One subsystem of S93_minglc_871_04-11-2021 (andreas-wagner-uzh/community-assembly-2022), a genome-scale metabolic model of an organism or community that the file does not name: 3 reactions.
The model file names no subsystems; reactions are grouped by the subsystem or pathway that their identifiers have in BiGG, VMH, KEGG or MetaCyc.

1. 3-Hydroxypropionyl-CoA hydro-lyase
   3-Hydroxypropanoyl-CoA <=> H2O + Acrylyl-CoA  (cytosol)

2. 3-Oxopropanoate:NAD+ oxidoreductase (decarboxylating,
   NAD + CoA + 3-Oxopropanoate => NADH + CO2 + Acetyl-CoA + H+  (cytosol)

3. Acetyl-CoA:malonate CoA-transferase
   Acetyl-CoA + Malonate <=> Acetate + Malonyl-CoA  (cytosol)

Subsystem: beta-Alanine metabolism
1459. Homoserine dehydrogenase (NADPH) (reversible) (No2)
   1.2302e-05 prot_P00561 + pmet_HSDy_REV → L-Homoserine + NADP  (cytosol)
   Genes: thrA [b0002]

1460. Aspartate kinase (No2)
   pmet_ASPK + 4.8991e-06 prot_P00561 → ADP + 4-Phospho-L-aspartate  (cytosol)
   Genes: thrA [b0002]

1461. Aspartate kinase (No3)
   pmet_ASPK + 4.8991e-06 prot_P08660 → ADP + 4-Phospho-L-aspartate  (cytosol)
   Genes: lysC [b4024]

1462. L-asparaginase (No2)
   pmet_ASNN + 1.3041e-06 prot_P37595 → L-Aspartate + Ammonium  (cytosol)
   Genes: iaaA [b0828]

1463. Tyrosine transaminase (reversible) (No2)
   2.3148e-07 prot_P04693 + pmet_TYRTA_REV → 2-Oxoglutarate + L-Tyrosine  (cytosol)
   Genes: tyrB [b4054]

1464. Tyrosine transaminase (reversible) (No3)
   1.8519e-06 prot_P0AB80 + pmet_TYRTA_REV → 2-Oxoglutarate + L-Tyrosine  (cytosol)
   Genes: ilvE [b3770]

1465. Tyrosine transaminase (No2)
   5.5556e-07 prot_P04693 + pmet_TYRTA → 3-(4-Hydroxyphenyl)pyruvate + L-Glutamate  (cytosol)
   Genes: tyrB [b4054]

1466. Tyrosine transaminase (No3)
   0.00012626 prot_P0AB80 + pmet_TYRTA → 3-(4-Hydroxyphenyl)pyruvate + L-Glutamate  (cytosol)
   Genes: ilvE [b3770]

1467. Aspartate transaminase (reversible) (No2)
   4.1459e-07 prot_P04693 + pmet_ASPTA_REV → 2-Oxoglutarate + L-Aspartate  (cytosol)
   Genes: tyrB [b4054]

1468. L-Lactate dehydrogenase (menaquinone) (No2)
   pmet_L_LACD3 + 5.9102e-05 prot_P33232 → Menaquinol 8 + Pyruvate  (cytosol)
   Genes: lldD [b3605]

1469. L-Lactate dehydrogenase (ubiquinone) (arm)
   Ubiquinone-8 + L-Lactate → pmet_L_LACD2  (cytosol)
   Genes: (ykgE [b0306] and ykgG [b0308] and ykgF [b0307]) or lldD [b3605]

1470. L-Lactate dehydrogenase (ubiquinone) (No1)
   5.9102e-05 prot_P77252 + 5.9102e-05 prot_P77433 + 5.9102e-05 prot_P77536 + pmet_L_LACD2 → Ubiquinol-8 + Pyruvate  (cytosol)
   Genes: ykgE [b0306] and ykgG [b0308] and ykgF [b0307]

1471. L-Lactate dehydrogenase (ubiquinone) (No2)
   5.9102e-05 prot_P33232 + pmet_L_LACD2 → Ubiquinol-8 + Pyruvate  (cytosol)
   Genes: lldD [b3605]

1472. Lacaldehyde reductase (S-propane-1,2-diol forming) (No1)
   H+ + L-Lactaldehyde + NADPH + 5.3419e-06 prot_P75691 → NADP + (S)-Propane-1,2-diol  (cytosol)
   Genes: yahK [b0325]

1473. L-rhamnonate dehydratase (reversible) (No1)
   2-dehydro-3-deoxy-L-rhamnonate + H2O + 8.6806e-05 prot_P77215 → L-rhamnonate  (cytosol)
   Genes: rhmD [b2247]

1474. L-rhamnonate dehydratase (No1)
   L-rhamnonate + 8.6806e-05 prot_P77215 → 2-dehydro-3-deoxy-L-rhamnonate + H2O  (cytosol)
   Genes: rhmD [b2247]

1475. D-alanine-D-alanine ligase (reversible) (arm)
   ATP + 2 D-Alanine → pmet_ALAALAr  (cytosol)
   Genes: ddlA [b0381] or ddlB [b0092]

1476. D-alanine-D-alanine ligase (reversible) (No1)
   pmet_ALAALAr + 1.7806e-05 prot_P0A6J8 → H+ + ADP + Phosphate + D-Alanyl-D-alanine  (cytosol)
   Genes: ddlA [b0381]
3-Phospho-D-glycerate <=> 3-Phosphonooxypyruvate. 3-Phospho-D-glycerate + NAD+ <=> 3-Phosphonooxypyruvate + NADH + H+ (R01513, EC 1.1.1.95). Catalysed by D-3-phosphoglycerate dehydrogenase / 2-oxoglutarate reductase: serA (LIC_11992).
L-Serine <=> O-Phospho-L-serine. O-Phospho-L-serine + H2O <=> L-Serine + Orthophosphate (R00582, EC 3.1.3.3). Catalysed by phosphoserine phosphatase: serB (LIC_11775).
O-Phospho-L-serine <=> 3-Phosphonooxypyruvate. O-Phospho-L-serine + 2-Oxoglutarate <=> 3-Phosphonooxypyruvate + L-Glutamate (R04173, EC 2.6.1.52). Catalysed by phosphoserine aminotransferase: serC (LIC_10315).
L-Homocysteine <=> L-Methionine. 5-Methyltetrahydrofolate + L-Homocysteine <=> Tetrahydrofolate + L-Methionine (R00946, EC 2.1.1.13). Catalysed by 5-methyltetrahydrofolate--homocysteine methyltransferase: metH (LIC_20085).
2-(2'-Methylthio)ethylmalic acid <=> 3-(2'-Methylthio)ethylmalic acid (R08620, EC 4.2.1.170). Catalysed by 3-isopropylmalate/(R)-2-methylmalate dehydratase large subunit: leuC.
2-Oxo-5-methylthiopentanoic acid <=> Homomethionine. 2-Oxo-5-methylthiopentanoic acid + L-Amino acid <=> Homomethionine + 2-Oxo acid (R08622, EC 2.6.1.-). Catalysed by branched-chain amino acid aminotransferase: ilvE.
D-Glycerate <=> 2-Phospho-D-glycerate. D-Glycerate + ATP <=> 2-Phospho-D-glycerate + ADP (R08572, EC 2.7.1.165). Catalysed by glycerate 2-kinase: LIC_11445.
2-Phospho-D-glycerate <=> Phosphoenolpyruvate. 2-Phospho-D-glycerate <=> Phosphoenolpyruvate + H2O (R00658, EC 4.2.1.11). Catalysed by enolase 1/2/3: eno (LIC_11954).
2-Phospho-D-glycerate <=> 3-Phospho-D-glycerate (R01518, EC 5.4.2.12). Catalysed by 2,3-bisphosphoglycerate-independent phosphoglycerate mutase: yibO (LIC_10383).
Ammonia <=> L-Glutamine. L-Glutamine + H2O <=> L-Glutamate + Ammonia (R00256, EC 3.5.1.2, 6.3.5.5). Catalysed by carbamoyl-phosphate synthase large subunit: carB; carbamoyl-phosphate synthase small subunit: carA; phosphoribosylformylglycinamidine synthase subunit PurQ / glutaminase: purL (LIC_10681).
L-Proline <=> (S)-1-Pyrroline-5-carboxylate. L-Proline + NAD+ <=> (S)-1-Pyrroline-5-carboxylate + NADH + H+ (R01248, EC 1.5.1.2). Catalysed by pyrroline-5-carboxylate reductase: proC (LIC_12275).
L-Proline <=> (S)-1-Pyrroline-5-carboxylate. L-Proline + NADP+ <=> (S)-1-Pyrroline-5-carboxylate + NADPH + H+ (R01251, EC 1.5.1.2). Catalysed by pyrroline-5-carboxylate reductase: proC.
ATP + Glycerol <=> ADP + sn-Glycerol 3-phosphate (R00847, EC 2.7.1.30). Catalysed by glycerol kinase: glpK2 (LIC_10629), glpK (LIC_11799).
Links D-Glyceraldehyde and D-Glycerate. D-Glyceraldehyde + NAD+ + H2O <=> D-Glycerate + NADH + H+ (R01752, EC 1.2.1.3). Catalysed by aldehyde dehydrogenase (NAD+): alkH.
Links Triacylglycerol and 1,2-Diacyl-sn-glycerol. Triacylglycerol + H2O <=> 1,2-Diacyl-sn-glycerol + Fatty acid (R02250, EC 3.1.1.3). Catalysed by triacylglycerol lipase: LIC_12988.
CDP-diacylglycerol <=> Phosphatidylserine. CDP-diacylglycerol + L-Serine <=> CMP + Phosphatidylserine (R01800, EC 2.7.8.8). Catalysed by CDP-diacylglycerol---serine O-phosphatidyltransferase: pssA (LIC_12301).
Phosphatidylserine <=> Phosphatidylethanolamine. Phosphatidylserine <=> Phosphatidylethanolamine + CO2 (R02055, EC 4.1.1.65). Catalysed by phosphatidylserine decarboxylase: LIC_11368.
Phosphatidate <=> CDP-diacylglycerol. CTP + Phosphatidate <=> Diphosphate + CDP-diacylglycerol (R01799, EC 2.7.7.41). Catalysed by phosphatidate cytidylyltransferase: cds (LIC_10855).
Phosphatidate <=> 1-Acyl-sn-glycerol 3-phosphate. Phosphatidate + CoA <=> 1-Acyl-sn-glycerol 3-phosphate + Acyl-CoA (R02241, EC 2.3.1.51). Catalysed by 1-acyl-sn-glycerol-3-phosphate acyltransferase: LIC_10075, plsC (LIC_11106).
ADP <=> ATP. ATP + NDP <=> ADP + Nucleoside triphosphate (R00331, EC 2.7.4.6). Catalysed by nucleoside-diphosphate kinase: ndk (LIC_13326).
L-Glutamate 5-semialdehyde <=> L-Glutamyl 5-phosphate. L-Glutamate 5-semialdehyde + Orthophosphate + NADP+ <=> L-Glutamyl 5-phosphate + NADPH + H+ (R03313, EC 1.2.1.41). Catalysed by glutamate-5-semialdehyde dehydrogenase: proA (LIC_12771).
N-Acetyl-L-glutamate 5-semialdehyde <=> N-Acetyl-L-glutamate 5-phosphate. N-Acetyl-L-glutamate 5-semialdehyde + Orthophosphate + NADP+ <=> N-Acetyl-L-glutamate 5-phosphate + NADPH + H+ (R03443, EC 1.2.1.38). Catalysed by N-acetyl-gamma-glutamyl-phosphate reductase: argC (LIC_11746).
One subsystem of P. pastoris model iMT1026 v3 (bcoltman/Kphaffii_NearZero), a genome-scale metabolic model of Komagataella phaffii GS115: 14 reactions and 40 genes.

1. Average fatty acyl-CoA
   0.136 Palmitoyl-CoA + 0.036 Stearoyl-CoA + 0.303 Octadecenoyl-CoA + 0.004 Tetradecanoyl-CoA + 0.004 Hexacosanoyl-CoA + 0.214 (9Z,12Z,15Z)-Octadecatrienoyl-CoA + 0.033 Hexadecenoyl-CoA + 0.271 Octadecynoyl-CoA <=> Average acyl-CoA  (cytosol)

2. Average fatty acid
   0.136 Hexadecanoate + 0.036 octadecanoate + 0.004 hexacosanoate + 0.004 tetradecanoate + 0.033 Hexadecenoate + 0.303 octadecenoate + 0.271 octadecadienoate + 0.214 (9Z,12Z,15Z)-Octadecatrienoic acid <=> Average fatty acid  (cytosol)

3. Steryl ester composition (mmol/mmol)
   0.0156 episterol ester, yeast-specific + 0.9261 ergosterol ester, yeast-specific + 0.0156 fecosterol ester, yeast-specific + 0.0049 lanosterol ester, yeast-specific + 0.0378 zymosterol ester, yeast-specific => Steryl Ester  (cytosol)

4. Lipid composition (mmol/g)
   0.2051 PHOSPHOLIPID + 0.4766 Sterols + 0.1167 Steryl Ester + 0.7272 Average glyceride + 0.0091 Sphingolipids => Lipids  (cytosol) Closed in the default model.

5. Sterol composition (mmol/mmol)
   0.0156 episterol + 0.9261 Ergosterol + 0.0156 fecosterol + 0.0049 Lanosterol + 0.0378 zymosterol => Sterols  (cytosol) Closed in the default model.

6. Diglycerides and triglycerides composition (mmol/mmol)
   0.345 1,2-Diacylglycerol, yeast-specific + 0.655 triglyceride, yeast-specific => Average glyceride  (cytosol)

7. Aminoacid composition mmol/g)
   0.803 L-Glutamine + 0.803 L-Glutamate + 0.068 L-Methionine + 0.56 L-Serine + 0.932 L-Alanine + 0.389 L-Aspartate + 0.618 Glycine + 0.389 L-Asparagine + 0.609 L-Arginine + 0.114 Ornithine + 0.124 L-Tryptophan + 0.275 L-Phenylalanine + 0.563 L-Lysine + 0.189 L-Tyrosine + 0.515 L-Threonine + 0.013 L-Cysteine + 0.616 L-Leucine + 0.162 L-Histidine + 0.507 L-Valine + 0.331 L-Proline + 0.387 L-Isoleucine => Protein  (cytosol) Closed in the default model.

8. Carbohydrate composition (mmol/g)
   0.022 Trehalose + 0.205 Chitin (monomer) + 1.769 Glycogen + 3.065 1,3-beta-D-Glucan + 1.03 Mannan => Carbohydrates  (cytosol) Closed in the default model.

9. RNA composition (mmol/g) - polymerization
   0.8794 AMP + 0.7618 UMP + 0.7045 GMP + 0.7774 CMP => RNA  (cytosol)
   Genes: (PAS_chr3_0942 and PAS_chr1-1_0259 and PAS_chr3_0568 and PAS_chr3_0651 and PAS_chr3_0574 and PAS_chr2-2_0431 and PAS_chr2-2_0387 and PAS_chr2-1_0125 and PAS_chr2-1_0554 and PAS_chr4_0826 and PAS_chr1-4_0324 and PAS_chr4_0925 and PAS_chr4_0697 and PAS_chr4_0302 and PAS_chr4_0239 and PAS_chr1-4_0645 and PAS_chr4_0735) or PAS_chr1-4_0359 or PAS_chr2-1_0223 or PAS_chr2-2_0434 or PAS_chr2-2_0309 or PAS_chr2-2_0104 or PAS_chr3_0157 or PAS_chr3_0244 or PAS_chr3_0244 or PAS_chr3_0707 or PAS_chr4_0344 or PAS_chr4_0906 Closed in the default model.

10. DNA composition (mmol/g) - polymerization
   0.9565 dAMP + 0.9565 dTMP + 0.6674 dCMP + 0.6674 dGMP => DNA  (cytosol)
   Genes: (PAS_chr3_0765 and PAS_chr3_0703 and PAS_chr2-1_0868 and PAS_chr2-1_0163 and PAS_chr2-1_0100 and PAS_chr2-1_0697 and PAS_chr2-2_0349 and PAS_chr1-4_0703 and PAS_chr4_0229 and PAS_chr1-3_0083) or PAS_chr2-1_0395 or PAS_chr2-1_0500 or PAS_chr4_0323 Closed in the default model.

11. Cofactor composition (mmol/g DCW)
   1e-06 NAD+ [cytosol] + 1e-06 NADP [cytosol] + 1e-06 Reduced glutathione [cytosol] + 1e-06 CoA [cytosol] + 1e-06 FAD [cytosol] + 1e-06 FMN [cytosol] + 1e-06 Ubiquinone-6 [mitochondria] + 1e-06 Protoheme [mitochondria] + 1e-06 Thiamine [cytosol] + 1e-06 Tetrahydrofolate [cytosol] + 1e-06 Biotin [cytosol] => Cofactors and small molecules [cytosol] Closed in the default model.

12. ATP maintenance requirement, EC 3.6.1.15, 3.6.1.3, 3.6.1.5
   H2O + ATP => H+ + Phosphate + ADP  (cytosol)

13. Aminoacid compositionmu 0.05 (mmol/g)
   0.619 L-Glutamine + 0.619 L-Glutamate + 0.018 L-Methionine + 0.578 L-Serine + 0.777 L-Alanine + 0.447 L-Aspartate + 0.714 Glycine + 0.447 L-Asparagine + 0.678 L-Arginine + 0.09 L-Tryptophan + 0.307 L-Phenylalanine + 0.596 L-Lysine + 0.235 L-Tyrosine + 0.587 L-Threonine + 0.036 L-Cysteine + 0.66 L-Leucine + 0.208 L-Histidine + 0.515 L-Valine + 0.461 L-Proline + 0.407 L-Isoleucine => Protein  (cytosol) Closed in the default model.

14. Aminoacid compositionmu 0.16 (mmol/g)
   0.718 L-Glutamine + 0.718 L-Glutamate + 0.001 L-Methionine + 0.572 L-Serine + 0.927 L-Alanine + 0.413 L-Aspartate + 0.681 Glycine + 0.413 L-Asparagine + 0.681 L-Arginine + 0.091 L-Tryptophan + 0.291 L-Phenylalanine + 0.627 L-Lysine + 0.191 L-Tyrosine + 0.554 L-Threonine + 0.009 L-Cysteine + 0.627 L-Leucine + 0.191 L-Histidine + 0.5 L-Valine + 0.418 L-Proline + 0.4 L-Isoleucine => Protein  (cytosol) Closed in the default model.

Subsystem: Biomass Composition
One subsystem of mbry_add_from_modelseed_5 (xinlia/BuildGEM), a genome-scale metabolic model of Methylocystis bryophila: 7 reactions.
The model file names no subsystems; reactions are grouped by the subsystem or pathway that their identifiers have in BiGG, VMH, KEGG or MetaCyc.

- Ethyne + H2O + ATP + H+ + Reducedferredoxin => Ethylene + ADP + Phosphate + Oxidizedferredoxin in the cytosol. reduced ferredoxin:acetylene oxidoreductase (ATP-hydrolysing) (EC 1.18.6.1), no gene assigned.
- trans-3-Chloro-2-propene-1-ol + NAD => 3-Chloroallyl aldehyde + NADH + H+ in the cytosol. trans-3-Chloro-2-propene-1-ol:NAD+ oxidoreductase (EC 1.1.1.1), no gene assigned.
- H2O + 3-Chloroallyl aldehyde => trans-3-Chloroacrylic acid + 3 H+ in the cytosol. rxn03552 (EC 1.2.1.3), no gene assigned.
- cis-3-Chloro-2-propene-1-ol + NAD => cis-3-Chloroallyl aldehyde + NADH + H+ in the cytosol. cis-3-Chloro-2-propene-1-ol:NAD+ oxidoreductase (EC 1.1.1.1), no gene assigned.
- H2O + cis-3-Chloroallyl aldehyde => cis-3-Chloroacrylic acid + 3 H+ in the cytosol. rxn06890 (EC 1.2.1.3), no gene assigned.
- 2-Chloroethanol + 2 Cytochrome cL => 2-Chloroethanal + 2 Ferrocytochrome cL in the cytosol. 2-chloroethanol:cytochrome c oxidoreductase (EC 1.1.2.7), no gene assigned.
- H2O + NAD + 2-Chloroethanal => NADH + 2 H+ + Chloroacetic acid in the cytosol. Chloroacetaldehyde:NAD+ oxidoreductase (EC 1.2.1.-, 1.2.1.3), no gene assigned.

Subsystem: Chloroalkane and chloroalkene degradation
One subsystem of Saccharomyces cerevisiae-M-839.6428285154682 (SandraCastilloPriego/CarveFungi), a genome-scale metabolic model of Saccharomyces cerevisiae: 8 reactions and 8 genes.
The model file names no subsystems; reactions are grouped by the subsystem or pathway that their identifiers have in BiGG, VMH, KEGG or MetaCyc.

- 2-dehydropantoate + H+ + NADPH(4-) → NADP(3-) + (R)-pantoate in the cytosol. (R)-Pantoate:NADP+ 2-oxidoreductase (1.1.1.169), encoded by NP_011930.1.
- 3-methyl-2-oxobutanoate + H2O + (6R)-5,10-methylenetetrahydrofolate(2-) → 2-dehydropantoate + (6S)-5,6,7,8-tetrahydrofolate in the mitochondrion. 5.10-Methylenetetrahydrofolate:3-methyl-2-oxobutanoate hydroxymethyltransferase (2.1.2.11), encoded by NP_009735.3.
- 2 pyruvate + 2 H+ → (S)-2-acetolactate + CO2 in the mitochondrion. pyruvate:pyruvate acetaldehydetransferase (decarboxylating) (2.2.1.6), encoded by NP_013826.1.
- ATP(4-) + (R)-pantothenate → (R)-4'-phosphonatopantothenate(3-) + ADP(3-) + H+ in the cytosol. ATP:pantothenate 4'-phosphotransferase (2.7.1.33), encoded by NP_010820.3.
- (R)-4'-phosphonatopantothenate(3-) + ATP(4-) + L-cysteine zwitterion → N-[(R)-4-phosphonatopantothenoyl]-L-cysteinate(3-) + AMP(2-) + H+ + diphosphate(3-) in the cytosol. (R)-4'-phosphopantothenate:L-cysteine ligase (ATP-utilizing) (6.3.2.51), encoded by NP_012183.2.
- N-[(R)-4-phosphonatopantothenoyl]-L-cysteinate(3-) + H+ → CO2 + D-pantetheine 4'-phosphate(2-) in the cytosol. N-[(R)-4'-Phosphopantothenoyl]-L-cysteine carboxy-lyase (4.1.1.36), encoded by NP_012835.1.
- ATP(4-) + H+ + D-pantetheine 4'-phosphate(2-) → 3'-dephospho-CoA(2-) + diphosphate(3-) in the cytosol. ATP:pantetheine-4'-phosphate adenylyltransferase (2.7.7.3), encoded by NP_011793.3.
- ATP(4-) + 3'-dephospho-CoA(2-) → ADP(3-) + coenzyme A(4-) + H+ in the cytosol. ATP:dephospho-CoA 3'-phosphotransferase (2.7.1.24), encoded by NP_010482.3.

Subsystem: Pantothenate and CoA biosynthesis
Path2Models BMID000000141335: Synthesis and degradation of ketone bodies
Organism: Lactobacillus reuteri (strain JCM 1112)
3 reactions and 2 genes.
The model assigns no subsystems; reactions are grouped by the KEGG pathway of their KEGG reaction. Arrows are two-way because the pipeline did not curate directions.

reaction | equation | compartment | EC | gene rule | PMID
MNXR341_i: Acetyl-CoA:acetyl-CoA C-acetyltransferase | CoA + acetoacetyl-CoA(4-) <-> 2 acetyl-CoA(4-) | intracellular | 2.3.1.16, 2.3.1.9 | LAR_0050 | -
MNXR2982_i: acetyl-CoA:acetoacetyl-CoA C-acetyltransferase (thioester-hydrolysing, carboxymethyl-forming) | H(+) + CoA + (3S)-3-hydroxy-3-methylglutaryl-CoA(5-) <-> acetoacetyl-CoA(4-) + H2O + acetyl-CoA(4-) | intracellular | 2.3.3.10, 4.1.3.5 | LAR_0649 | -
MNXR2984_i: (S)-3-hydroxy-3-methylglutaryl-CoA acetoacetate-lyase (acetyl-CoA-forming) | acetoacetate + acetyl-CoA(4-) <-> (3S)-3-hydroxy-3-methylglutaryl-CoA(5-) | intracellular | 4.1.3.4 | - | -

Genes: LAR_0050, LAR_0649
Formaldehyde assimilation, serine pathway (module M00346, partly present):
(1) Glycine <=> L-Serine. 5,10-Methylenetetrahydrofolate + Glycine + H2O <=> Tetrahydrofolate + L-Serine (R00945, EC 2.1.2.1). Catalysed by glycine hydroxymethyltransferase: glyA (ABIS04_14050).
(2) L-Serine <=> Hydroxypyruvate. L-Serine + Glyoxylate <=> Hydroxypyruvate + Glycine (R00588, EC 2.6.1.45). Catalysed by alanine-glyoxylate transaminase / serine-glyoxylate transaminase / serine-pyruvate transaminase: ABIS04_01950.
(3) Hydroxypyruvate <=> D-Glycerate. D-Glycerate + NAD+ <=> Hydroxypyruvate + NADH + H+ (R01388, EC 1.1.1.29). Catalysed by glycerate dehydrogenase: ABIS04_04180.
(4) D-Glycerate <=> 2-Phospho-D-glycerate. D-Glycerate + ATP <=> 2-Phospho-D-glycerate + ADP (R08572, EC 2.7.1.165). Catalysed by glycerate 2-kinase: ABIS04_06360.
(5) 2-Phospho-D-glycerate <=> Phosphoenolpyruvate. Reaction R00658 (eno), as in step 2 of module M00003.
(6) Phosphoenolpyruvate <=> Oxaloacetate. Reaction R00345 (ppc), as in step 3 of module M00173.
(7) Oxaloacetate <=> (S)-Malate. Reaction R00342 (mdh), as in step 10 of module M00009.
(8) (S)-Malate <=> L-Malyl-CoA. Reaction R01256. No gene of this genome is placed on this step.
(9) L-Malyl-CoA <=> Glyoxylate. Reaction R00473. No gene of this genome is placed on this step.
(10) Glyoxylate <=> Glycine. Reaction R00588 (ABIS04_01950), as in step 2 of module M00346.

De novo pyrimidine biosynthesis, glutamine (+ PRPP) => UMP (module M00051, partly present):
(1) L-Glutamine <=> Carbamoyl phosphate. 2 ATP + L-Glutamine + HCO3- + H2O <=> 2 ADP + Orthophosphate + L-Glutamate + Carbamoyl phosphate (R00575, EC 6.3.5.5). Catalysed by carbamoyl-phosphate synthase large subunit: carB (ABIS04_14310); carbamoyl-phosphate synthase small subunit: carA (ABIS04_14315).
(2) Carbamoyl phosphate <=> N-Carbamoyl-L-aspartate. Carbamoyl phosphate + L-Aspartate <=> Orthophosphate + N-Carbamoyl-L-aspartate (R01397, EC 2.1.3.2). Catalysed by aspartate carbamoyltransferase catalytic subunit: ABIS04_04605.
(3) N-Carbamoyl-L-aspartate <=> (S)-Dihydroorotate. (S)-Dihydroorotate + H2O <=> N-Carbamoyl-L-aspartate (R01993, EC 3.5.2.3). Catalysed by dihydroorotase: pyrC (ABIS04_02870).
(4) (S)-Dihydroorotate <=> Orotate. (S)-Dihydroorotate + Fumarate <=> Orotate + Succinate (R01867, EC 1.3.98.1). Catalysed by dihydroorotate dehydrogenase (fumarate): ABIS04_08530. Alternatively: (S)-Dihydroorotate + Quinone <=> Orotate + Hydroquinone (R01868, EC 1.3.5.2). Catalysed by dihydroorotate dehydrogenase: pyrD (ABIS04_10580).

==================================================

Copy, exactly and only, the lines above that begin with the one containing "Formaldehyde assimilation, serine" and finish with the one containing "(2) L-Serine <=>".

RESPONSE ->
Formaldehyde assimilation, serine pathway (module M00346, partly present):
(1) Glycine <=> L-Serine. 5,10-Methylenetetrahydrofolate + Glycine + H2O <=> Tetrahydrofolate + L-Serine (R00945, EC 2.1.2.1). Catalysed by glycine hydroxymethyltransferase: glyA (ABIS04_14050).
(2) L-Serine <=> Hydroxypyruvate. L-Serine + Glyoxylate <=> Hydroxypyruvate + Glycine (R00588, EC 2.6.1.45). Catalysed by alanine-glyoxylate transaminase / serine-glyoxylate transaminase / serine-pyruvate transaminase: ABIS04_01950.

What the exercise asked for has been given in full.